Essentially, Lessig says we should discard our current system of blocklists and anti-spam tech, in favor of simple client-side filters and a federal mandate to label spam, with a bounty to catch anyone who fails to label their spam. The threat is so feeble, and the undeserved side-effects so beneficial, I'm sure that spammers will love this idea.
It sounds like this effort will involve a tracing operation, digging in to find the systems, the software, and the people behind the spam.
What will the reward be for implicating the spam-enabling software vendors? One in particular that comes to mind is Elcomsoft. Will there be a $10K reward for dragging Dmitry's bizzness into court?
(note, the 'Advanced Email Extractor' tool linked to above used to be a link right on the elcomsoft.com web page, but that alternative 'MailUtilites' web page still comes up as one of the top five links in Google when you search on 'elcomsoft.' I suspect they're hiding their association with the 'mail utilites' product line to get geek sympathy. Spread the word, they sell tools to the spammers!)

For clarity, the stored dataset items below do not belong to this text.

Organism: Mus musculus
Source: Enrichr library ChEA 2022
Set type: target genes near binding peaks of a transcription factor in ChIP experiments
Resource: https://maayanlab.cloud/chea3/

Genes (1533):
Aacs, Aatf, Abca13, Abcc5, Abcd2, Abl2, Acadl, Acer1, Acin1, Ackr5, Acsl1, Acta1, Acta2, Actr1b, Actr8, Adam21, Adam23, Adamts14, Adamts15, Adamts19, Adamts2, Adamts20, Adamts4, Adcy5, Adcy8,
Adh4, Adipor1, Adra1b, Aebp1, Agfg1, Ahi1, Aifm2, Aim2, Aire, Akap1, Akap10, Akap12, Aldh9a1, Aldoc, Alg10, Alg3, Alk, Alkbh3, Alox12, Alox15, Aloxe3, Amh, Amn, Angptl1, Ankrd28,
Ankrd44, Ankrd45, Ankrd52, Ankrd55, Anks3, Ano7, Ano8, Antxr1, Anxa6, Ap1s3, Ap3m2, Ap4e1, Apba3, Apc2, Appl2, Aqp4, Arf1, Arf6, Arfgef1, Arhgap18, Arhgap22, Arhgap9, Arhgdig, Arhgef3, Arid1b,
Arid3a, Arid5a, Arid5b, Arl15, Arl8a, Arsg, Asah1, Asap2, Asb2, Ascc2, Ascl1, Asf1a, Asnsd1, Asprv1, Ass1, Asxl3, Atf3, Atf6, Atp10b, Atp1a4, Atp1b2, Atp6v0a1, Atp8a2, Atp8b1, Atxn1,
Auh, Avpi1, Avpr1a, Axin2, B3gat2, B4galnt2, B4galt3, B4galt4, Bag1, Bahcc1, Baiap2, Bard1, Barx1, Basp1, Batf3, Baz1a, Bbc3, Bcas1, Bcas2, Bcl11b, Bclaf1, Bcr, Bdkrb1, Bdkrb2, Becn1,
Bicc1, Blzf1, Bmp2, Bmp6, Bmpr2, Boc, Bptf, Bsg, Bspry, Btbd7, Btn2a2, Bub1b, C1qtnf1, C2cd4c, C2cd4d, C4a, Cabp4, Cabp7, Cacna1e, Cacna1g, Cacna1i, Cacna1s, Cacna2d1, Cacna2d2, Cacna2d3,
Cacng2, Cadm3, Calb2, Calr3, Camk1g, Camk2n1, Camk2n2, Cand1, Capn11, Capns1, Card14, Casp8, Cbfa2t2, Cbln2, Cbx1, Cbx4, Cbx8, Ccar1, Ccdc138, Ccdc152, Ccdc154, Ccdc34, Ccdc40, Ccdc47, Ccdc6,
Ccdc63, Ccdc83, Ccdc85a, Ccdc85c, Ccdc88c, Ccl5, Ccnd2, Ccng1, Ccno, Ccnt2, Cd14, Cd160, Cd200, Cd34, Cd37, Cd80, Cdc42bpa, Cdc42se1, Cdc6, Cdcp2, Cdh11, Cdh23, Cdh6, Cdh7, Cdhr2,
Cdk12, Cdk13, Cdk17, Cdk19, Cdk5r1, Cdkn1a, Cdkn2aip, Cdyl, Cela1, Cenpf, Cenph, Cep290, Cep97, Cercam, Cerk, Cflar, Chchd10, Chd1, Chd3, Chd4, Chdh, Chit1, Chordc1, Chpt1, Chrm1,
Chrng, Chst10, Cimap1d, Cinp, Cited2, Cited4, Cks1b, Clasp1, Cldn5, Cldn7, Clip1, Clip4, Clk1, Clk2, Cln5, Cltb, Cmtm5, Cnga3, Cnih3, Cnot2, Cntn2, Cobll1, Cog3, Col13a1, Col18a1,
Col1a1, Col23a1, Col5a3, Col6a1, Col6a2, Col9a1, Cops7b, Coq10b, Coro1a, Coro6, Cpne8, Cpxm1, Creb3l3, Creld2, Crhbp, Crhr1, Crip3, Cript, Crlf3, Cryba1, Cs, Cse1l, Csf2, Csf2ra, Csf3,
Csmd3, Csnk1d, Cspp1, Csrp2, Cstb, Ctdsp2, Ctla4, Ctsg, Cul3, Cul7, Cxcr2, Cyb5r1, Cybrd1, Cygb, Cyp27b1, Cyp2u1, Cytl1, Dapk1, Dazap2, Dbndd1, Dcbld1, Ddhd1, Ddx41, Dedd, Def6,
Degs1, Des, Dgcr2, Dhrs2, Dhrs7b, Dicer1, Dimt1, Dip2c, Diras2, Dlgap1, Dlx2, Dlx3, Dlx4, Dmrt2, Dmrta2, Dna2, Dnajb2, Dnajb7, Dnajc14, Dnajc4, Dner, Dnlz, Dnmbp, Dnmt3b, Dnmt3l,
Dnpep, Dntt, Dnttip1, Doc2b, Dock10, Dock9, Dok3, Dpm3, Drc8, Drd4, Drg2, Dsel, Dus1l, Dusp14, Dusp28, Dync1h1, Dynll2, Dyrk1a, Dyrk2, Dyrk3, Dzip1, E2f3, E2f7, Eapp, Ebf2,
Echdc3, Eef1a2, Efna5, Egfr, Egln2, Egr2, Egr3, Eid3, Eif4e, Eif4g1, Eif4h, Eif5b, Elane, Elavl4, Elfn2, Emb, Eml1, Eml2, Emx1, Enc1, Endog, Endou, Enox1, Enpp1, Eomes,
Ep400, Epha7, Epm2a, Erbb3, Esrp1, Esrrg, Esyt2, Etaa1, Etfa, Etv5, Exoc7, Eya1, Eya4, F2rl2, F5, Fabp7, Fam117a, Fam135a, Fam135b, Fam171a2, Fam181b, Fam186b, Fance, Farp1, Fbll1,
Fbxl19, Fbxo5, Fchsd1, Fcrl6, Fdft1, Fermt2, Fezf1, Fgd6, Fgf18, Fgf2, Fgf9, Fhl5, Fibcd1, Fjx1, Fkbp10, Fkbp14, Fkbp5, Fmn2, Fmnl1, Fmo2, Fn1, Fndc3b, Fnip2, Fos, Foxa1,
Foxc1, Foxd1, Foxd4, Foxe1, Foxf2, Foxg1, Foxj1, Frat2, Frg1, Frk, Frmd5, Frmd6, Frrs1, Frs2, Fry, Fst, Fut1, Fyn, Fzd2, Fzd8, Gabrb1, Gabrb2, Gabrr3, Gadd45b, Gal3st2,
Galnt14, Galnt4, Galr2, Gap43, Gapvd1, Gart, Gas2l2, Gas2l3, Gbx2, Gcgr, Gdf11, Gdf5, Gdf7, Gdi2, Gipc2, Gjd3, Gli2, Glipr1l2, Glmn, Glrb, Glrx2, Gls, Glul, Glyat, Gmpr,
Gna11, Gna13, Gna14, Gna15, Gnat2, Gnaz, Gnptab, Gns, Golga5, Golim4, Gp1ba, Gpaa1, Gpatch2, Gpatch8, Gpbp1, Gpc6, Gpld1, Gpr137c, Gpr25, Gpr37l1, Gpr45, Gpr84, Gpr88, Gps1, Gpx2,
Gpx8, Grap, Grb10, Grem2, Grifin, Grip1, Grm1, Grm4, Grn, Gsc, Gstt1, Gstt2, Gstt4, Gtf2a1, Gtf3c2, Gucy1a2, Gxylt1, Hace1, Hacl2, Haghl, Hal, Hbegf, Hcfc2, Hdac11, Hdac5,
Hecw2, Hes1, Hes2, Hes7, Hexim2, Hey2, Hibch, Hif3a, Hint1, Hint3, Hira, Hivep1, Hivep2, Hk1, Hlcs, Hlx, Hmga1, Hmga2, Hmgcl, Hmgn1, Hmx2, Hmx3, Hnrnph1, Homer2, Homer3,
Hormad2, Hoxb2, Hoxb5, Hoxb7, Hoxb9, Hoxc10, Hoxc13, Hoxc5, Hoxc6, Hoxc8, Hoxd8, Hps3, Hps6, Hrh4, Hs6st3, Hsd17b14, Hsf5, Hsp90aa1, Icam4, Ide, Idh3b, Idi2, Ier5, Ier5l, Ifna1,
Ifna13, Ifnar2, Igdcc3, Igf1, Igf2bp1, Igf2r, Igfbp2, Igfbp3, Igfbp5, Igfbp6, Igsf8, Ikzf1, Ikzf2, Il10rb, Il11, Il12b, Il12rb1, Il13, Il21, Il22ra1, Il22ra2, Il23a, Il31ra, Il5, Inhba,
Ino80d, Inpp1, Inpp4a, Inpp5e, Inpp5j, Rif1, Insm2, Ipo11, Ippk, Iqgap2, Iqsec1, Irak1bp1, Irx1, Irx4, Itga3, Itga5, Itga7, Itgb3, Itgb4, Itgb8, Itih3, Itln1, Ivd, Jag2, Jdp2,
Jmjd1c, Jmy, Jph1, Jup, Kat5, Katnal2, Kcnc1, Kcnh4, Kcnh8, Kcnj10, Kcnj12, Kcnj16, Kcnj6, Kcnk10, Kcnk2, Kcnk4, Kcnma1, Kcnmb1, Kcnq5, Kcns1, Kctd16, Kctd18, Kctd20, Kdm1b, Kdm3b,
Kdm4a, Kdm5b, Khnyn, Kif14, Kif21a, Kif21b, Kif26b, Kif5a, Kifc1, Klc1, Klf5, Klhl11, Klhl23, Klhl24, Klhl29, Klhl36, Kpna3, Kremen2, Krt13, Krt15, Krt16, Krt39, Krt73, Krt85, Krt86,
Krtap1-5, Krtap10-10, Krtap13-1, Krtap4-1, Krtap4-16, Krtap4-9, Lactb2, Lamc3, Larp1, Lbx1, Ldlrad2, Lemd1, Leng1, Lgals7, Lgi3, Lgmn, Lgr5, Lhpp, Lhx1, Lhx3, Lhx6, Lhx9, Lias, Lin28b, Lipt1,
Litaf, Tbx1, Llph, Lman2l, Lmbrd1, Lmtk2, Lpcat1, Lpgat1, Lpin2, Lrp11, Lrpprc, Lrrc15, Lrrn2, Ltbp3, Lypd2, Lypd6, Lypla1, Lyplal1, Lyrm7, Macrod2, Madcam1, Mael, Magi1, Man1a2, Man1c1, Manbal,
Map2k6, Map3k13, Map3k5, Map4k1, Mapk9, Marcks, Marco, Mark1, Mars2, Mb, Lpcat4, Mbtd1, Mcl1, Mcm6, Mcm9, Mdga1, Mdm2, Mecom, Med13, Med16, Med21, Med7, Mefv, Megf6, Meox2,
Mex3a, Mex3b, Mex3d, Mfap2, Mfsd1, Mfsd6, Mgat5, Mgat5b, Mink1, Mlh3, Mllt6, Mlst8, Mmab, Mmp13, Mmrn2, Mnt, Mpeg1, Pfn2, Mpl, Mpp3, Mpzl1, Mreg, Mrm1, Mrps5, Mrps9, Msc,
Msi2, Msl1, Msl2, Psap, Mthfd2, Mtmr10, Mtmr6, Mtss1, Mxd3, Mxra8, Myadml2, Myb, Mybpc1, Mybpc2, Mycn, Myf5, Myh13, Myh9, Myl1, Myl3, Myoc, Myog, Naalad2, Nab1, Nap1l1,
Narf, Nat8, Nat8l, Nbeal1, Nbeal2, Nbr1, Ncoa1, Ncoa2, Nde1, Drg1, Ndrg2, Ndufa11, Ndufb7, Ndufv1, Nefh, Nek7, Nenf, Neu2, Neurod2, Neurog3, Nfil3, Nfkb2, Nfkbie, Nhlrc3, Nhlrc4,
Nid2, Nipbl, Nkain2, Nkd2, Nkx2-1, Nkx2-6, Nme1, Nobox, Arc, Myc, Nop16, Nop58, Notch3, Npas2, Npl, Nppc, Nptx1, Nqo2, Nr1d1, Nr2e1, Nrbp2, Nrcam, Nrp2, Nrtn, Nsd1, Nsfl1c,
Nsg2, Nsun4, Nt5dc3, Nt5m, Ntf3, Ntn1, Ntn3, Ntrk3, Nucks1, Nudt22, Nudt4, Nup107, Nus1, Nxf1, Nxph1, Nxph4, Oaz1, Obscn, Oca2, Ogfrl1, Olig1, Olig2, Olig3, Onecut1, Onecut2,
Onecut3, Oplah, Id3, Osbp, Osr1, Otop2, Otos, Otud1, Ovol1, Oxsr1, P2rx1, P2rx3, Pa2g4, Pabpc1, Padi6, Pafah1b1, Paip1, Pak2, Paqr7, Parp10, Pars2, Pax2, Pax3, Pax5, Pax6,
Pax8, Pax9, Pbld1, Pbx1, Pbx2, Pcbd1, Pcbd2, Pcbp3, Pcdh15, Pcdh8, Pcdhac1, Pcdhb13, Pcdhb6, Pcdhga12, Pcdhgb5, Pcgf2, Pcmtd1, Pcolce, Pcsk6, Pdcd2, Pde10a, Pdss2, Pdxp, Pdzd2, Pdzrn4,
Pelo, Per1, Perp, Pex3, Pfkfb3, Pfkl, Pgm5, Pgrmc2, Phf3, Phip, Phlda3, Phlpp1, Phospho1, Phyhd1, Pid1, Pik3c2b, Pik3cg, Pik3ip1, Pip4k2a, Pip5kl1, Pipox, Pitpna, Pitrm1, Pitx1, Pkdcc,
Pkia, Pklr, Pkp1, Pla2g3, Plagl2, Plcd3, Plcd4, Plcl1, Plcl2, Plek, Plekha2, Plekha6, Plekhg1, Plekhh3, Plekhm3, Plin4, Plk1, Plk2, Plk4, Plk5, Plxna2, Plxna4, Plxnc1, Plxnd1, Pmepa1,
Pnma1, Pnmt, Pnpla8, Poc5, Pofut4, Pold2, Polr2a, Rbp7, Polr3b, Porcn, Pou2f2, Pou3f1, Pou3f2, Pou3f3, Ppia, Ppif, Ppil4, Ppm1a, Ppm1d, Ppp1r1b, Ppp1r2, Ppp1r3g, Ppp1r7, Ppp2r5a, Ppp2r5c,
Ppp2r5d, Ppp3cc, Praf2, Prdm14, Prdm16, Prdm4, Prdm9, Prdx3, Prdx6, Prelp, Prickle1, Prim1, Prkag1, Prlh, Prm1, Prmt1, Prokr2, Prox1, Prpf19, Prpf40b, Prpf4b, Prr18, Psca, Psen2, Psma3,
Psmd1, Psmd7, Ptbp2, Pten, Ptgds, Ptges3, Pth1r, Ptma, Ptms, Ptp4a2, Ptpdc1, Ptpn14, Ptpn22, Ptpn7, Ptprk, Ptprn2, Ptprr, Pttg1ip, Ptx3, Pum2, Purb, Pvr, Pwp1, Pwp2, Pwwp2a,
Pxk, Pxt1, Pycard, Tns1, R3hcc1, Rab10, Rab15, Rab1b, Rab21, Rab23, Rab36, Rab37, Rab5b, Rabif, Rae1, Ralbp1, Ralgapa1, Ralgps1, Ralgps2, Ranbp17, Ranbp9, Rap2a, Raph1, Rasgef1c, Rasgrp1, Rasgrp2,
Rasl10a, Rasl10b, Rassf10, Rbms2, Rbp3, Rcor2, Rdh10, Rdm1, Reep3, Reg4, Rep15, Rere, Rev3l, Rexo1, Rfesd, Rfng, Rfx8, Rgmb, Rgs1, Rgs14, Rgs20, Rgs3, Rgs5, Rhbdl3, Rhoh,
Rhoq, Ric8b, Rimbp2, Rims1, Rims2, Riok3, Rmnd1, Rnase6, Rnf145, Rnf146, Rnf152, Rnf169, Rnf185, Rnf216, Rnf217, Rom1, Ror2, Rp1, Rpl10a, Rpl27, Rpl31, Rpl41, Rpn1, Rpp14, Rprml,
Rps15, Rps20, Rps6kl1, Rraga, Rreb1, Rtkn, Rtn3, Rtn4rl1, Rufy2, Rwdd1, S100z, S1pr4, Sack1e, Sall3, Samhd1, Sash1, Scarf1, Scgb3a1, Scn11a, Scpep1, Scrn2, Scrt1, Sdha, Sdr9c7, Sec14l3,
Sec24c, Sec63, Secisbp2, Sema4c, Senp3, Senp6, Serinc2, Serinc5, Serpinb7, Serpine2, Serpinf1, Sertad2, Setd7, Aig1, Sf3b1, Sft2d3, Sftpa1, Sgcb, Sgk3, Sh2b3, Sh2d3c, Sh3pxd2b, She, Shisa6, Shisa7,
Shisa9, Shmt1, Shq1, Sidt1, Sik3, Sim1, Sirt1, Six3, Six5, Slamf8, Slc11a1, Slc11a2, Slc12a8, Slc14a1, Slc16a10, Slc16a11, Slc16a13, Slc16a8, Slc16a9, Slc17a5, Slc22a4, Slc23a3, Slc25a11, Slc25a29, Slc25a3,
Slc25a35, Slc27a1, Slc28a3, Slc29a2, Slc29a3, Slc2a1, Slc2a12, Slc2a2, Slc2a4, Slc30a9, Slc35a3, Slc35d3, Slc35e4, Slc35f5, Slc38a2, Slc39a10, Slc39a6, Slc43a2, Slc45a2, Slc45a3, Slc46a3, Slc4a2, Slc4a7, Slc5a8, Slc7a10,
Slc8a3, Slco5a1, Slfn5, Slit1, Slitrk1, Slitrk6, Smad5, Smap1, Smarcad1, Smarcb1, Smarcd1, Smg7, Smtnl2, Smurf2, Sned1, Snrpe, Sntb1, Snx13, Snx32, Snx6, Snx9, Soat1, Sobp, Socs2, Socs3,
Sorbs3, Sox10, Sox11, Sox13, Sox4, Sox5, Sox9, Sp4, Sp8, Spag7, Sparc, Sparcl1, Spata24, Spats2l, Sphk1, Spint1, Spire1, Spmap2, Spns2, Spock2, Spred2, Sprr1a, Spry2, Spz1, Sqle,
Srbd1, Srebf2, Srgap1, Srgap2, Srp14, Srp68, Srrm3, Ssbp2, St3gal1, St6galnac4, Stab1, Stac2, Stau2, Stc1, Stc2, Steap4, Stim2, Stk11, Stk25, Stk38, Stmn3, Strada, Strn, Strn3, Stx7,
Sumo1, Suox, Supt16, Susd3, Suz12, Sv2a, Sv2c, Sycp3, Syde1, Synj1, Syt1, Syt11, Syt14, Syt9, Taar6, Tab2, Taco1, Tacr2, Taf2, Taf6l, Taf9, Tagln2, Tanc2, Taok1, Tbc1d12,
Tbc1d30, Tbx2, Tcea1, Tcf7l2, Tchhl1, Tcp11l2, Tdg, Tdrd3, Tdrd5, Tead3, Tekt4, Terf1, Tfb1m, Tgfbrap1, Tgif1, Thada, Thoc3, Thoc5, Tia1, Tigit, Tirap, Tle3, Tlx3, Tmed9, Tmem101,
Tmem114, Tmem121, Tmem131, Tmem132e, Tmem14c, Tmem150a, Tmem169, Tmem170b, Tmem175, Tmem184b, Tmem191, Tmem198, Tmem40, Tmem70, Tmem98, Tmpo, Tmtc2, Tnf, Tnfrsf12a, Tnfrsf21, Tnfsf14, Tnfsf4, Tnk1, Tnks2, Tnrc18,
Tns3, Tob2, Tomm22, Tomm6, Top1mt, Tor1aip2, Tpr, Tpsg1, Traf3ip2, Trak2, Trappc6b, Trib2, Trim13, Trim27, Trim37, Trim40, Trim41, Trim7, Trim9, Triobp, Trip6, Trmt11, Trmt61a, Trpm2, Trpv1,
Trpv2, Tsc1, Tsga10, Tshz3, Tslp, Tsn, Tspan1, Tspan31, Tspan5, Tssk3, Ttc19, Ttc34, Ttc39c, Ttc9, Ttyh2, Tuba1c, Tubal3, Tubb2b, Tubg2, Tulp2, Twist1, Twist2, Txlna, Txnl4a, Tyro3,
Ubash3a, Ubb, Ube2f, Ube2g2, Ube2n, Ube2t, Ube2v1, Ube2z, Ublcp1, Ubqln1, Ubtd2, Ubtf, Ubxn1, Ubxn6, Uck2, Ucn, Ucn2, Ufm1, Uggt2, Ugt1a9, Uhmk1, Uhrf1, Ulk2, Unc119, Unc80,
Upk3a, Uqcrq, Usp44, Ust, Uxs1, Vamp3, Vash1, Vash2, Vasp, Vcl, Vegfc, Vgll3, Vipr2, Vpreb3, Vps13a, Vps26a, Vps26b, Vps4b, Vps54, Vsnl1, Wasf1, Wdfy2, Wdr26, Wdr64, Wdr75,
Wfikkn2, Whr1, Wipi1, Wnk2, Wnt10a, Wnt10b, Wnt3a, Wnt5a, Wnt5b, Wnt7b, Wnt9b, Xbp1, Xkr4, Xpo7, Xpot, Xrcc5, Ydjc, Yod1, Ywhaz, Yy1, Zap70, Zbtb16, Zbtb2, Zbtb25, Zbtb32,
Zbtb4, Zbtb41, Zbtb45, Zbtb7a, Zbtb7b, Zbtb7c, Zbtb9, Zc3h10, Zc3h7b, Zc3hc1, Zcchc17, Zcchc9, Zdbf2, Zdhhc17, Zdhhc5, Zdhhc6, Zdhhc8, Pex1, Zfp69, Zfpm2, Zfyve1, Zg16, Zmynd11, Zmynd15, Zmynd19,
Znhit3, Znrf3, Zswim6, Zyx

Set: MNX1 26342078 ChIP-Seq MIN6-4N Mouse
Study: PMID:26342078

After signing up, the number of unsolicited phone calls I get has dropped to zero.
So, for example, if Bill Gates sells some MS stock today, he can't buy MS stock tomorrow.
The way the SEC enforces this is very clever. The law is that any shareholder of the company can sue to nail a short swing trader. If the suit is successful, the short swing trader has to turn over to the company any profit they made, AND they have to pay the attorney fees of the suing shareholder. The profits are calculated in the least favorable (to the short swing trader) way--find the highest selling price he got in the last six months, and the lowest buying price...match those shares up, and count the difference as profit. So, if you buy at 100, sell at 90, buy at 80, and sell at 70, you have really lost 20, but as far as the short swing laws go, you made 10 (the sell at 90 less the buy at 80), and so you have to pay 10.
The final brilliant piece of the short swing law is that the shareholder who brings suit does NOT have to have been a shareholder at the time of the trading--they only have to be a shareholder at the time of the suit.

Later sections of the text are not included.